-- What the task requires --
If a line of the data below holds the string "type", copy it.
━━ Source material
Set: Progressive myoclonic epilepsy type 6 ORPHA:280620
Species: Homo sapiens
Database: Enrichr library Orphanet Augmented 2021
Set type: genes associated with a disease
Resource: http://www.orphadata.org/

Genes (101):
AAR2, ABCF2, AIMP2, ARF4, CIAPIN1, COPA, COPB2, COX10, CREB3, DCTD, DDOST, DDX47, DHDDS, DRG1, EFTUD2, EIF2B1, EIF2B2, EIF2B3, EIF2S1, EIF3I, ELOA, EOLA2, FARS2, FTSJ1, GLRX3,
GORASP2, GOSR2, GPN1, GSS, GTF2H1, IMP4, INTS14, JMJD4, KARS1, MED8, MESD, MGAT2, MKRN2, MRPL17, MRPL27, MRPL46, MRPS11, MRPS18A, MRPS7, MTCH2, MYDGF, NAA20, OGFOD1, OSTC, PDZD11,
PELO, POLR3C, PSMA1, PSMA5, PSMB1, PSMB7, PSMC2, PSMC3, PSMC4, PSMD11, PSMD14, PSMD8, PWP1, RARS1, RIC8A, RNASEH1, RNF121, RPN1, RPN2, RTCB, SARS1, SBDSP1, SCFD2, SEC13, SEC31A,
SEC61A1, SELENOS, SIRAL1, SKIC8, SLC35B1, SND1, SNRNP40, SNX17, SRPRB, SSR3, SURF4, TAF9, TIMM22, TIMM23, TMX2, TOMM5, TTC27, TTC4, TXNDC9, UROD, WARS2, WDR46, YIF1A, YIPF5, ZC3HC1,
ZDHHC16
━━━━
-- Problem solution --
Set: Progressive myoclonic epilepsy type 6 ORPHA:280620
Set type: genes associated with a disease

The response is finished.